Chatos Como vitoriosos medíocfres Seres clichês Todos eles estão convidados, Súbito convíveis Sem mais hiperglicemia ou enxaqueca... Ah, as fachadas, Com que a casa acorda Para o mesmo incolor nosso de cada dia! FECHADA PARA BALANÇO Persianas e venezianas, brasilianas Fechadas Bem trancadas todas, dentro de mim, Que apuro débitos (muitos) & créditos (poucos) neste viejo almacén de secos ou de molhados em que se transformou meu quarto interior de guardados, onde jaz, sem remorsos, a utopia não realizada e as mil investidas contra moinhos de aço escovado high tech design assinado como se fossem apenas de vento... FICHADA PARA BALANÇO Até a próxima ditadura Certamente civil, Sorridente, cordial, Ou até alguma razzia Contra os opositores da globalização neoliberal Ou- quem sabe?- mesma alguma simples blitz local Contra os despossuídos de poder De sempre... (Só a ironia- esta bóia inflável- me salva do naufrágio cotidiano!) LAURA NOGUEIRA( ) poeta paraense, dedicou-se desde os 15 anos a escrever e reescrever a obra Porque Uma Flor é Grito Matéria, ganhadora, em 2012, do Prêmio Literário Vespasiano Ramos, promovido pela Academia Paraense de Letras, no gênero poesia. Formou-se em letras pela Universidade Federal do Pará e é professora de língua portuguesa. Participou das plaquetes 30 poetas,30 poemas (2015)e Belém 400 Anos(2016). AUTO-RETRATO DE VAN GOGH Há uma tempestade de luz sobre o rosto, luz escura de agonia. O amarelo como um golpe, um susto e um surto. Seria tua veia na fímbria da roupa o grito vermelho? Estaria tua orelha esvaída na borda da camisa, aba do chapéu, barba? Tua face bordada pelo sangue na tela sangrada de sombras. Na tua boca o silêncio de cabelos brancos. A estridente cabeça observa com olhos de turbulência. NOITE ESTRELADA DE VAN GOGH Na noite estrelada, o acorde da angustiada guitarra. O laranja ressoa Na pele nasce violino estridente. Da mão, o fogo redemoinha. O gesto vermelho pare as chamas, e uma voz negra. Uma voz noturnamente azul De absurdos silêncios e lembranças. FEITOS Atraí com o bico do lápis um pássaro que sonhei. Atirei-me ao precipício do poema com a pedra do sonho amarrada ao pescoço. MELANCÓLICO Ao amigo Marcos Palheta Meu amigo é melancólico. Os melancólicos também são pessoas interessantes, nos disse. Cava com o olhar, na parede um mapa de filosofias. Olha para nós como para o fundo de um poço. Os olhos são poços com águas negras de melancolia.
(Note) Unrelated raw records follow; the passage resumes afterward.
# Cell cycle organisation > mitosis and meiosis > meiotic recombination > meiotic crossover > FANCM-MHF DNA remodeling complex > component MHF2

Organism: Durio zibethinus
Source: MapMan bin assignment (PLAZA 5.0)

Genes assigned to this bin (2):
- Duzib068G0271
- Duzib205G1420

Identifier: 13.3.5.5.4.3
Parent terms: is a Cell cycle organisation > mitosis and meiosis > meiotic recombination > meiotic crossover > FANCM-MHF DNA remodeling complex
L-histidine transport via ABC system (periplasm) | ATP [cytosol] + H2O [cytosol] + L-Histidine [periplasm] => ADP [cytosol] + H+ [cytosol] + L-Histidine [cytosol] + Phosphate [cytosol] | several | 3.6.3.21 | uvrA and WP_057872161.1 | -
H+/K+ gastric/non-gastric P-ATPase and ABC ATPase (periplasm) | ATP [cytosol] + H2O [cytosol] + Potassium [periplasm] => ADP [cytosol] + Potassium [cytosol] + Phosphate [cytosol] + H+ [periplasm] | several | 3.6.3.12 | kdpA and kdpB and kdpC | -
3-(3-hydroxyphenyl)propionate transport via proton symport, reversible (periplasm) | 3-(3-hydroxy-phenyl)propionate [periplasm] + H+ [periplasm] <=> 3-(3-hydroxy-phenyl)propionate [cytosol] + H+ [cytosol] | several | - | WP_057870765.1 | -
Hypoxanthine transport (periplasm) | Hypoxanthine [periplasm] <=> Hypoxanthine [cytosol] | several | - | - | -
Isethionate transport via ABC system (periplasm) | ATP [cytosol] + H2O [cytosol] + Isethionic acid [periplasm] => ADP [cytosol] + H+ [cytosol] + Isethionic acid [cytosol] + Phosphate [cytosol] | several | - | FC89_RS08545 and FC89_RS08550 and WP_083485459.1 | -
L-lysine transport via ABC system (periplasm) | ATP [cytosol] + H2O [cytosol] + L-Lysine [periplasm] => ADP [cytosol] + H+ [cytosol] + L-Lysine [cytosol] + Phosphate [cytosol] | several | 3.6.3.21 | uvrA and WP_057872161.1 | -
L-lysine transport in via proton symport (periplasm) | H+ [periplasm] + L-Lysine [periplasm] => H+ [cytosol] + L-Lysine [cytosol] | several | - | FC89_RS07540 | -
L-Lyxose transport via proton symport (periplasm) | H+ [periplasm] + L-Lyxose [periplasm] => H+ [cytosol] + L-Lyxose [cytosol] | several | - | - | -
Melibiose transport in via symport (periplasm) | H+ [periplasm] + Melibiose [periplasm] => H+ [cytosol] + Melibiose [cytosol] | several | - | WP_083485397.1 | -
Methanol reversible transport via diffusion (periplasm) | Methanol [periplasm] <=> Methanol [cytosol] | several | - | spontaneous | -
Methanesulfonate transport via ABC system (periplasm) | ATP [cytosol] + H2O [cytosol] + Methanesulfonate [periplasm] => ADP [cytosol] + H+ [cytosol] + Methanesulfonate [cytosol] + Phosphate [cytosol] | several | - | FC89_RS08545 and FC89_RS08550 and WP_083485459.1 | -
Phosphatidate transport via ABC system (n-C12:0, periplasm) | ATP [cytosol] + H2O [cytosol] + 1,2-didodecanoyl-sn-glycerol 3-phosphate [cytosol] => ADP [cytosol] + H+ [cytosol] + Phosphate [cytosol] + 1,2-didodecanoyl-sn-glycerol 3-phosphate [periplasm] | several | - | FC89_RS10365 | -
Phosphatidate transport via ABC system (n-C14:0, periplasm) | ATP [cytosol] + H2O [cytosol] + 1,2-ditetradecanoyl-sn-glycerol 3-phosphate [cytosol] => ADP [cytosol] + H+ [cytosol] + Phosphate [cytosol] + 1,2-ditetradecanoyl-sn-glycerol 3-phosphate [periplasm] | several | - | FC89_RS10365 | -
Phosphatidate transport via ABC system (n-C16:0, periplasm) | ATP [cytosol] + H2O [cytosol] + 1,2-dihexadecanoyl-sn-glycerol 3-phosphate [cytosol] => ADP [cytosol] + H+ [cytosol] + Phosphate [cytosol] + 1,2-dihexadecanoyl-sn-glycerol 3-phosphate [periplasm] | several | - | FC89_RS10365 | -
Phosphatidate transport via ABC system (n-C16:1, periplasm) | ATP [cytosol] + H2O [cytosol] + 1,2-dihexadec-9-enoyl-sn-glycerol 3-phosphate [cytosol] => ADP [cytosol] + H+ [cytosol] + Phosphate [cytosol] + 1,2-dihexadec-9-enoyl-sn-glycerol 3-phosphate [periplasm] | several | - | FC89_RS10365 | -
Phosphatidate transport via ABC system (n-C18:0, periplasm) | ATP [cytosol] + H2O [cytosol] + 1,2-dioctadecanoyl-sn-glycerol 3-phosphate [cytosol] => ADP [cytosol] + H+ [cytosol] + Phosphate [cytosol] + 1,2-dioctadecanoyl-sn-glycerol 3-phosphate [periplasm] | several | - | FC89_RS10365 | -
Phosphatidate transport via ABC system (n-C18:1, periplasm) | ATP [cytosol] + H2O [cytosol] + 1,2-dioctadec-11-enoyl-sn-glycerol 3-phosphate [cytosol] => ADP [cytosol] + H+ [cytosol] + Phosphate [cytosol] + 1,2-dioctadec-11-enoyl-sn-glycerol 3-phosphate [periplasm] | several | - | FC89_RS10365 | -
Phosphatidylethanolamine transport via ABC system (n-C14:0, periplasm) | ATP [cytosol] + H2O [cytosol] + Phosphatidylethanolamine (ditetradecanoyl, n-C14:0) [cytosol] => ADP [cytosol] + H+ [cytosol] + Phosphate [cytosol] + Phosphatidylethanolamine (ditetradecanoyl, n-C14:0) [periplasm] | several | - | FC89_RS10365 | -
Phosphatidylethanolamine transport via ABC system (n-C14:1, periplasm) | ATP [cytosol] + H2O [cytosol] + Phosphatidylethanolamine (ditetradec-7-enoyl, n-C14:1) [cytosol] => ADP [cytosol] + H+ [cytosol] + Phosphate [cytosol] + Phosphatidylethanolamine (ditetradec-7-enoyl, n-C14:1) [periplasm] | several | - | FC89_RS10365 | -
Phosphatidylethanolamine transport via ABC system (n-C16:0, periplasm) | ATP [cytosol] + H2O [cytosol] + Phosphatidylethanolamine (dihexadecanoyl, n-C16:0) [cytosol] => ADP [cytosol] + H+ [cytosol] + Phosphate [cytosol] + Phosphatidylethanolamine (dihexadecanoyl, n-C16:0) [periplasm] | several | - | FC89_RS10360 or FC89_RS10365 | -
Phosphatidylethanolamine transport via ABC system (n-C16:1, periplasm) | ATP [cytosol] + H2O [cytosol] + Phosphatidylethanolamine (dihexadec-9enoyl, n-C16:1) [cytosol] => ADP [cytosol] + H+ [cytosol] + Phosphate [cytosol] + Phosphatidylethanolamine (dihexadec-9enoyl, n-C16:1) [periplasm] | several | - | FC89_RS10360 or FC89_RS10365 | -
Phosphatidylethanolamine transport via ABC system (n-C18:0, periplasm) | ATP [cytosol] + H2O [cytosol] + Phosphatidylethanolamine (dioctadecanoyl, n-C18:0) [cytosol] => ADP [cytosol] + H+ [cytosol] + Phosphate [cytosol] + Phosphatidylethanolamine (dioctadecanoyl, n-C18:0) [periplasm] | several | - | FC89_RS10360 or FC89_RS10365 | -
Phosphatidylethanolamine transport via ABC system (n-C18:1, periplasm) | ATP [cytosol] + H2O [cytosol] + Phosphatidylethanolamine (dioctadec-11-enoyl, n-C18:1) [cytosol] => ADP [cytosol] + H+ [cytosol] + Phosphate [cytosol] + Phosphatidylethanolamine (dioctadec-11-enoyl, n-C18:1) [periplasm] | several | - | FC89_RS10360 or FC89_RS10365 | -
Phosphatidylglycerol transport via ABC system (n-C12:0, periplasm) | ATP [cytosol] + H2O [cytosol] + Phosphatidylglycerol (didodecanoyl, n-C12:0) [cytosol] => ADP [cytosol] + H+ [cytosol] + Phosphate [cytosol] + Phosphatidylglycerol (didodecanoyl, n-C12:0) [periplasm] | several | - | FC89_RS10365 | -
Phosphatidylglycerol transport via ABC system (n-C14:0, periplasm) | ATP [cytosol] + H2O [cytosol] + Phosphatidylglycerol (ditetradecanoyl, n-C14:0) [cytosol] => ADP [cytosol] + H+ [cytosol] + Phosphate [cytosol] + Phosphatidylglycerol (ditetradecanoyl, n-C14:0) [periplasm] | several | - | FC89_RS10365 | -
Phosphatidylglycerol transport via ABC system (n-C16:0, periplasm) | ATP [cytosol] + H2O [cytosol] + Phosphatidylglycerol (dihexadecanoyl, n-C16:0) [cytosol] => ADP [cytosol] + H+ [cytosol] + Phosphate [cytosol] + Phosphatidylglycerol (dihexadecanoyl, n-C16:0) [periplasm] | several | - | FC89_RS10365 | -
Phosphatidylglycerol transport via ABC system (n-C18:1, periplasm) | ATP [cytosol] + H2O [cytosol] + Phosphatidylglycerol (dioctadec-11-enoyl, n-C18:1) [cytosol] => ADP [cytosol] + H+ [cytosol] + Phosphate [cytosol] + Phosphatidylglycerol (dioctadec-11-enoyl, n-C18:1) [periplasm] | several | - | FC89_RS10365 | -
H+/Propionate symporter (periplasm) | H+ [periplasm] + Propionate (n-C3:0) [periplasm] => H+ [cytosol] + Propionate (n-C3:0) [cytosol] | several | - | - | -
Organism: Homo sapiens

Components:
- CD1E (T-cell surface glycoprotein CD1e, membrane-associated, UniProt P15812)
- KCNJ8 (ATP-sensitive inward rectifier potassium channel 8, UniProt Q15842)
- BTN2A2 (Butyrophilin subfamily 2 member A2, UniProt Q8WVV5)

hu.MAP: huMAP3_13841.1
Evidence: machine learning method evidence used in automatic assertion (ECO:0008004)

Complex: Predicted complex BTN2A2-CD1E-KCNJ8
Complex Portal accession: CPX-13206
A KEGG organism pathway
Organism: Seonamhaeicola sp. S2-3 (Prokaryotes > Bacteria > Bacteroidota > Seonamhaeicola)

Reactions:
* L-Tyrosine => L-Tyrosyl-tRNA(Tyr). ATP + L-Tyrosine + tRNA(Tyr) <=> AMP + Diphosphate + L-Tyrosyl-tRNA(Tyr) (R02918, EC 6.1.1.1). Catalysed by tyrosyl-tRNA synthetase: BWZ22_04950.
* L-Alanine => L-Alanyl-tRNA. ATP + L-Alanine + tRNA(Ala) <=> AMP + Diphosphate + L-Alanyl-tRNA (R03038, EC 6.1.1.7). Catalysed by alanyl-tRNA synthetase: BWZ22_02895.
* L-Arginine => L-Arginyl-tRNA(Arg). ATP + L-Arginine + tRNA(Arg) <=> AMP + Diphosphate + L-Arginyl-tRNA(Arg) (R03646, EC 6.1.1.19). Catalysed by arginyl-tRNA synthetase: BWZ22_03420.
* L-Asparagine => L-Asparaginyl-tRNA(Asn). ATP + L-Asparagine + tRNA(Asn) <=> AMP + Diphosphate + L-Asparaginyl-tRNA(Asn) (R03648, EC 6.1.1.22). Catalysed by asparaginyl-tRNA synthetase: BWZ22_08080.
* L-Asparaginyl-tRNA(Asn) => L-Aspartyl-tRNA(Asn). L-Asparaginyl-tRNA(Asn) + L-Glutamate + Orthophosphate + ADP <=> L-Aspartyl-tRNA(Asn) + L-Glutamine + ATP + H2O (R04212, EC 6.3.5.6). Catalysed by aspartyl-tRNA(Asn)/glutamyl-tRNA(Gln) amidotransferase subunit A: BWZ22_04435.
* L-Cysteine => L-Cysteinyl-tRNA(Cys). ATP + L-Cysteine + tRNA(Cys) <=> AMP + Diphosphate + L-Cysteinyl-tRNA(Cys) (R03650, EC 6.1.1.16). Catalysed by cysteinyl-tRNA synthetase: BWZ22_11360.
* L-Glutamine => Glutaminyl-tRNA. ATP + L-Glutamine + tRNA(Gln) <=> AMP + Diphosphate + Glutaminyl-tRNA (R03652, EC 6.1.1.18). Catalysed by glutaminyl-tRNA synthetase: BWZ22_06830.
* Glutaminyl-tRNA => L-Glutamyl-tRNA(Gln). Glutaminyl-tRNA + L-Glutamate + Orthophosphate + ADP <=> L-Glutamyl-tRNA(Gln) + L-Glutamine + ATP + H2O (R03905, EC 6.3.5.7). Catalysed by aspartyl-tRNA(Asn)/glutamyl-tRNA(Gln) amidotransferase subunit A: BWZ22_04435.
* Glycine => Glycyl-tRNA(Gly). ATP + Glycine + tRNA(Gly) <=> AMP + Diphosphate + Glycyl-tRNA(Gly) (R03654, EC 6.1.1.14). Catalysed by glycyl-tRNA synthetase: BWZ22_05000.
* L-Histidine => L-Histidyl-tRNA(His). ATP + L-Histidine + tRNA(His) <=> AMP + Diphosphate + L-Histidyl-tRNA(His) (R03655, EC 6.1.1.21). Catalysed by histidyl-tRNA synthetase: BWZ22_13050.
* L-Isoleucine => L-Isoleucyl-tRNA(Ile). ATP + L-Isoleucine + tRNA(Ile) <=> AMP + Diphosphate + L-Isoleucyl-tRNA(Ile) (R03656, EC 6.1.1.5). Catalysed by isoleucyl-tRNA synthetase: BWZ22_07895.
* L-Leucine => L-Leucyl-tRNA. ATP + L-Leucine + tRNA(Leu) <=> AMP + Diphosphate + L-Leucyl-tRNA (R03657, EC 6.1.1.4). Catalysed by leucyl-tRNA synthetase: BWZ22_05050.
* L-Lysine => L-Lysyl-tRNA. ATP + L-Lysine + tRNA(Lys) <=> AMP + Diphosphate + L-Lysyl-tRNA (R03658, EC 6.1.1.6). Catalysed by lysyl-tRNA synthetase, class II: BWZ22_09580.
* L-Methionine => L-Methionyl-tRNA. ATP + L-Methionine + tRNA(Met) <=> AMP + Diphosphate + L-Methionyl-tRNA (R03659, EC 6.1.1.10). Catalysed by methionyl-tRNA synthetase: BWZ22_07515.
* L-Methionyl-tRNA + 10-Formyltetrahydrofolate <=> Tetrahydrofolate + N-Formylmethionyl-tRNA (R03940, EC 2.1.2.9). Catalysed by methionyl-tRNA formyltransferase: BWZ22_16260.
* L-Phenylalanine => L-Phenylalanyl-tRNA(Phe). ATP + L-Phenylalanine + tRNA(Phe) <=> AMP + Diphosphate + L-Phenylalanyl-tRNA(Phe) (R03660, EC 6.1.1.20). Catalysed by phenylalanyl-tRNA synthetase alpha chain: BWZ22_06145; phenylalanyl-tRNA synthetase beta chain: BWZ22_13790.
* L-Proline => L-Prolyl-tRNA(Pro). ATP + L-Proline + tRNA(Pro) <=> AMP + Diphosphate + L-Prolyl-tRNA(Pro) (R03661, EC 6.1.1.15). Catalysed by prolyl-tRNA synthetase: BWZ22_11380.
* L-Serine => L-Seryl-tRNA(Ser). ATP + L-Serine + tRNA(Ser) <=> AMP + Diphosphate + L-Seryl-tRNA(Ser) (R03662, EC 6.1.1.11). Catalysed by seryl-tRNA synthetase: BWZ22_05955.
* L-Threonine => L-Threonyl-tRNA(Thr). ATP + L-Threonine + tRNA(Thr) <=> AMP + Diphosphate + L-Threonyl-tRNA(Thr) (R03663, EC 6.1.1.3). Catalysed by threonyl-tRNA synthetase: BWZ22_00665.
* L-Tryptophan => L-Tryptophanyl-tRNA(Trp). ATP + L-Tryptophan + tRNA(Trp) <=> AMP + Diphosphate + L-Tryptophanyl-tRNA(Trp) (R03664, EC 6.1.1.2). Catalysed by tryptophanyl-tRNA synthetase: BWZ22_07260.
* L-Valine => L-Valyl-tRNA(Val). ATP + L-Valine + tRNA(Val) <=> AMP + Diphosphate + L-Valyl-tRNA(Val) (R03665, EC 6.1.1.9). Catalysed by valyl-tRNA synthetase: BWZ22_01335.
* L-Aspartate => L-Aspartyl-tRNA(Asp). tRNA(Asp) + L-Aspartate + ATP <=> L-Aspartyl-tRNA(Asp) + Diphosphate + AMP (R05577, EC 6.1.1.12). Catalysed by aspartyl-tRNA synthetase: BWZ22_04440, BWZ22_05600.
* L-Glutamate => L-Glutamyl-tRNA(Glu). tRNA(Glu) + L-Glutamate + ATP <=> L-Glutamyl-tRNA(Glu) + Diphosphate + AMP (R05578, EC 6.1.1.17). Catalysed by glutamyl-tRNA synthetase: BWZ22_06870.
* L-Serine => L-Seryl-tRNA(Sec). ATP + L-Serine + tRNA(Sec) <=> AMP + Diphosphate + L-Seryl-tRNA(Sec) (R08218, EC 6.1.1.11). Catalysed by seryl-tRNA synthetase: BWZ22_05955.

Other genes on the map:
* BWZ22_00620: tRNA-Ala [K14218]
* BWZ22_06445: tRNA-Ala [K14218]
* BWZ22_09630: tRNA-Ala [K14218]
* BWZ22_00775: tRNA-Arg [K14219]
* BWZ22_02615: tRNA-Arg [K14219]
* BWZ22_07690: tRNA-Arg [K14219]
* BWZ22_11535: tRNA-Arg [K14219]
* BWZ22_07685: tRNA-Asn [K14220]
* BWZ22_04795: tRNA-Asp [K14221]
* BWZ22_06820: tRNA-Cys [K14222]
* BWZ22_08175: tRNA-Gln [K14223]
* BWZ22_11385: tRNA-Glu [K14224]
* BWZ22_01900: tRNA-Gly [K14225]
* BWZ22_08645: tRNA-Gly [K14225]
* BWZ22_16320: tRNA-Gly [K14225]
* BWZ22_01100: tRNA-His [K14226]
* BWZ22_00625: tRNA-Ile [K14227]
* BWZ22_09625: tRNA-Ile [K14227]
* BWZ22_04585: tRNA-Leu [K14228]
* BWZ22_05990: tRNA-Leu [K14228]
* BWZ22_08650: tRNA-Leu [K14228]
* BWZ22_12395: tRNA-Leu [K14228]
* BWZ22_00750: tRNA-Lys [K14229]
* BWZ22_03125: tRNA-Met [K14230]
* BWZ22_06625: tRNA-Met [K14230]
* BWZ22_16285: tRNA-Met [K14230]
* BWZ22_02800: tRNA-Phe [K14231]
* BWZ22_04225: tRNA-Pro [K14232]
* BWZ22_09725: tRNA-Pro [K14232]
* BWZ22_12630: tRNA-Pro [K14232]
* BWZ22_08040: tRNA-Ser [K14233]
* BWZ22_12625: tRNA-Ser [K14233]
* BWZ22_15290: tRNA-Ser [K14233]
* BWZ22_01805: tRNA-Thr [K14234]
* BWZ22_01895: tRNA-Thr [K14234]
* BWZ22_01910: tRNA-Thr [K14234]
* BWZ22_01885: tRNA-Trp [K14235]
* BWZ22_01905: tRNA-Tyr [K14236]
* BWZ22_08885: tRNA-Tyr [K14236]
* BWZ22_09165: tRNA-Val [K14237]

This pathway is Aminoacyl-tRNA biosynthesis - Seonamhaeicola sp. S2-3.
KEGG pathway seon00970
Class: Genetic Information Processing > Translation
# Peptidoglycan biosynthesis - Pseudomonas corrugata
KEGG pathway pcg00550
Organism: Pseudomonas corrugata (Prokaryotes > Bacteria > other Gammaproteobacteria > Pseudomonas)
Only part of this genome's gene assignments is listed here.
Class: Metabolism > Glycan biosynthesis and metabolism

[Reactions]
UDP-N-acetylmuramate => UDP-N-acetylmuramoyl-L-alanine. ATP + UDP-N-acetylmuramate + L-Alanine <=> ADP + Orthophosphate + UDP-N-acetylmuramoyl-L-alanine (R03193, EC 6.3.2.8). Catalysed by UDP-N-acetylmuramate--alanine ligase: murC (AXG94_10130).
UDP-N-acetylmuramoyl-L-alanine => UDP-N-acetylmuramoyl-L-alanyl-D-glutamate. ATP + UDP-N-acetylmuramoyl-L-alanine + D-Glutamate <=> ADP + Orthophosphate + UDP-N-acetylmuramoyl-L-alanyl-D-glutamate (R02783, EC 6.3.2.9). Catalysed by UDP-N-acetylmuramoylalanine--D-glutamate ligase: murD (AXG94_10145).
MurAc(oyl-L-Ala-D-gamma-Glu-L-Lys-D-Ala-D-Ala)-diphospho-undecaprenol => Undecaprenyl-diphospho-N-acetylmuramoyl-(N-acetylglucosamine)-L-alanyl-gamma-D-glutamyl-L-lysyl-D-alanyl-D-alanine. MurAc(oyl-L-Ala-D-gamma-Glu-L-Lys-D-Ala-D-Ala)-diphospho-undecaprenol + UDP-N-acetyl-alpha-D-glucosamine <=> Undecaprenyl-diphospho-N-acetylmuramoyl-(N-acetylglucosamine)-L-alanyl-gamma-D-glutamyl-L-lysyl-D-alanyl-D-alanine + UDP (R05662, EC 2.4.1.227). Catalysed by UDP-N-acetylglucosamine--N-acetylmuramyl-(pentapeptide) pyrophosphoryl-undecaprenol N-acetylglucosamine transferase: murG (AXG94_10135).
Undecaprenyl-diphospho-N-acetylmuramoyl-L-alanyl-D-glutamyl-meso-2,6-diaminopimeloyl-D-alanyl-D-alanine => Undecaprenyl-diphospho-N-acetylmuramoyl-(N-acetylglucosamine)-L-alanyl-D-glutamyl-meso-2,6-diaminopimeloyl-D-alanyl-D-alanine. Undecaprenyl-diphospho-N-acetylmuramoyl-L-alanyl-D-glutamyl-meso-2,6-diaminopimeloyl-D-alanyl-D-alanine + UDP-N-acetyl-alpha-D-glucosamine <=> Undecaprenyl-diphospho-N-acetylmuramoyl-(N-acetylglucosamine)-L-alanyl-D-glutamyl-meso-2,6-diaminopimeloyl-D-alanyl-D-alanine + UDP (R05032, EC 2.4.1.227). Catalysed by UDP-N-acetylglucosamine--N-acetylmuramyl-(pentapeptide) pyrophosphoryl-undecaprenol N-acetylglucosamine transferase: murG.

[Other genes on the map]
AXG94_10140: cell division protein FtsW [K03588; EC 2.4.99.28]
mtgA (AXG94_13655): peptidoglycan glycosyltransferase [K03814; EC 2.4.99.28]
Protein lipoylation via endogenous pathway in Lentinus tigrinus ALCF2SS1-6

Class: Protein modification. Proteins placed by automatic annotation (unreviewed entries).

Sub-pathway: protein N(6)-(lipoyl)lysine from octanoyl-[acyl-carrier-protein]
Step 2 of 2: lipoyl synthase (EC 2.8.1.8). Genes: L227DRAFT_572943 (A0A5C2SIX4)
  [[Fe-S] cluster scaffold protein carrying a second [4Fe-4S](2+) cluster] + N(6)-octanoyl-L-lysyl-[protein] + 2 oxidized [2Fe-2S]-[ferredoxin] + 2 S-adenosyl-L-methionine + 4 H(+) = [[Fe-S] cluster scaffold protein] + N(6)-[(R)-dihydrolipoyl]-L-lysyl-[protein] + 4 Fe(3+) + 2 hydrogen sulfide + 2 5'-deoxyadenosine + 2 L-methionine + 2 reduced [2Fe-2S]-[ferredoxin] [RHEA:16585]

Not placed at a step:
Other members. Genes: L227DRAFT_186846 (A0A5C2S4D7)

Meu amigo vive um constante mergulhar. Às vezes some numa frase. Emerge depois como voltasse do mar, E o mar fosse assombro.
Meu amigo retorna como quem volta ao distante. Galga o sabor de vinhos antigos. Quer ter um odre de poesia na adega de sua velhice. É de temperamento plácido como a lagoa, a estrada sem viajantes, Sol neutro na água. Vê música no poema e sorri, riso por vezes debulhado da angústia.